» WHAT YOU ARE ASKED TO DO
How many separate lines of the data contain "Endotoxin"? Give the count and nothing else.

» SOURCE DATA
== Segment start ==
One subsystem of KBase model GCF_000023225.1, a genome-scale metabolic model of Desulfomicrobium baculatum DSM 4028: 18 reactions and 13 genes.
The model file names no subsystems; reactions are grouped by the subsystem or pathway that their identifiers have in BiGG, VMH, KEGG or MetaCyc.

1. phosphoenolpyruvate:D-arabinose-5-phosphate C-(1-carboxyvinyl)transferase (phosphate-hydrolysing, 2-carboxy-2-oxoethyl-forming), EC 2.5.1.55, 4.1.2.16
   H2O + Phosphoenolpyruvate + D-Arabinose5-phosphate -> Phosphate + 3-Deoxy-D-manno-octulosonate8-phosphate  (cytosol)
   Genes: DBAC_RS00775
   KEGG R03254

2. 3-Deoxy-D-manno-octulosonate-8-phosphate 8-phosphohydrolase, EC 3.1.3.45
   H2O + 3-Deoxy-D-manno-octulosonate8-phosphate -> Phosphate + KDO  (cytosol)
   Genes: DBAC_RS00770
   KEGG R03350

3. CTP:3-deoxy-D-manno-octulosonate cytidylyltransferase, EC 2.7.7.38
   CTP + KDO -> PPi + H+ + CMP-KDO  (cytosol)
   Genes: DBAC_RS00670
   KEGG R03351

4. CMP-3-deoxy-D-manno-oct-2-ulosonate:(KDO)-lipid IVA 3-deoxy-D-manno-oct-2-ulosonate transferase, EC 2.4.99.13
   CMP-KDO + KDO-lipid IV(A) <-> CMP + H+ + kdo2-lipid iva  (cytosol)
   Genes: DBAC_RS00675
   KEGG R06285

5. Endotoxin Synthesis (lauroyl transferase), EC 2.3.1.-, 2.3.1.241
   kdo2-lipid iva + Dodecanoyl-ACP -> Lauroyl-KDO2-lipid IV(A) + ACP  (cytosol)
   Genes: DBAC_RS05410
   KEGG R05146

6. Endotoxin Synthesis (myristoyl transferase), EC 2.3.1.-
   Lauroyl-KDO2-lipid IV(A) + Myristoyl-ACP -> kdo2-lipid a + ACP  (cytosol)
   KEGG R05075

7. CMP-3-deoxy-D-manno-oct-2-ulosonate:lipid IVA 3-deoxy-D-manno-oct-2-ulosonate transferase, EC 2.4.99.12
   CMP-KDO + Lipid IV(A) <-> CMP + H+ + KDO-lipid IV(A)  (cytosol)
   Genes: DBAC_RS00675
   KEGG R04658

8. (R)-3-Hydroxytetradecanoly-[acyl-carrier-protein]:UDP-N-acetyl-glucosamine 3-O-(3-hydroxytetradecanoyl)transferase, EC 2.3.1.129
   UDP-N-acetylglucosamine + H+ + HMA -> UDP-3-O-(beta-hydroxymyristoyl)-N-acetylglucosamine + ACP  (cytosol)
   Genes: DBAC_RS16875
   KEGG R04567

9. UDP-3-O-[(3R)-3-hydroxymyristoyl]-N-acetylglucosamine amidohydrolase, EC 3.5.1.108
   H2O + UDP-3-O-(beta-hydroxymyristoyl)-N-acetylglucosamine <-> Acetate + UDP-3-O-(beta-hydroxymyristoyl)-D-glucosamine  (cytosol)
   Genes: DBAC_RS13955
   KEGG R04587

10. (3R)-3-hydroxymyristoyl-[acyl-carrier protein]:UDP-3-O-[(3R)-3-hydroxymyristoyl]-alpha-D-glucosamine N-acetyltransferase, EC 2.3.1.191
   UDP-3-O-(beta-hydroxymyristoyl)-D-glucosamine + HMA -> UDP-2,3-bis(3-hydroxytetradecanoyl)glucosamine + ACP  (cytosol)
   Genes: DBAC_RS16885
   KEGG R04550

11. UDP-2,3-bis(3-hydroxytetradecanoyl)glucosamine:2,3-bis-(3-hydroxytetradecanoyl)-alpha-D-glucosaminyl-1-phosphate 2,3-bis(3-hydroxytetradecanoyl)-glucosaminyltransferase, EC 2.4.1.182
   UDP-2,3-bis(3-hydroxytetradecanoyl)glucosamine + Lipid X <-> UDP + Lipid A disaccharide  (cytosol)
   Genes: DBAC_RS12140 and DBAC_RS15780
   KEGG R04606

12. ATP:2,3,2',3'-tetrakis(3-hydroxytetradecanoyl)-D-glucosaminyl-beta-D-1,6-glucosaminyl-alpha-phosphate 4-O'-phosphotransferase, EC 2.7.1.130
   ATP + Lipid A disaccharide <-> ADP + H+ + Lipid IV(A)  (cytosol)
   Genes: DBAC_RS15815
   KEGG R04657

13. UDP-2,3-bis[(3R)-3-hydroxymyristoyl]-alpha-D-glucosamine 2,3-bis[(3R)-3-hydroxymyristoyl]-beta-D-glucosaminyl 1-phosphate phosphohydrolase, EC 3.6.1.54
   H2O + UDP-2,3-bis(3-hydroxytetradecanoyl)glucosamine -> 2 H+ + UMP + Lipid X  (cytosol)
   KEGG R04549

14. D-glycero-beta-D-manno-heptose-7-phosphate aldose-ketose-isomerase, EC 5.3.1.28
   Sedoheptulose7-phosphate -> D-Glycero-D-manno-heptose7-phosphate  (cytosol)
   KEGG R09768

15. ATP:D-glycero-beta-D-manno-heptose 7-phosphate 1-phosphotransferase, EC 2.7.1.167
   ATP + D-Glycero-D-manno-heptose7-phosphate -> ADP + H+ + D-Glycero-D-manno-heptose1-7-bisphosphate  (cytosol)
   KEGG R05646

16. D-glycero-beta-D-manno-heptose 1,7-bisphosphate 7-phosphohydrolase, EC 3.1.3.82
   H2O + D-Glycero-D-manno-heptose1-7-bisphosphate -> Phosphate + D-Glycero-D-manno-heptose1-phosphate  (cytosol)
   Genes: DBAC_RS12560
   KEGG R05647

17. ATP:D-glycero-beta-D-manno-heptose 1-phosphate adenylyltransferase, EC 2.7.7.70
   ATP + D-Glycero-D-manno-heptose1-phosphate -> PPi + ADP-D-glycero-D-manno-heptose  (cytosol)
   KEGG R05644

18. ADP-D-glycero-D-manno-heptose 6-epimerase, EC 5.1.3.20
   ADP-D-glycero-D-manno-heptose <-> ADP-L-glycero-D-manno-heptose  (cytosol)
   Genes: DBAC_RS17435
   KEGG R05176

Genes: DBAC_RS15815, DBAC_RS00775, DBAC_RS00770, DBAC_RS12560, DBAC_RS12140, DBAC_RS15780, DBAC_RS16885, DBAC_RS13955, DBAC_RS00670, DBAC_RS05410, DBAC_RS00675, DBAC_RS16875, DBAC_RS17435

Subsystem: Lipopolysaccharide biosynthesis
== Segment end ==
» THE COMPLETED TASK
2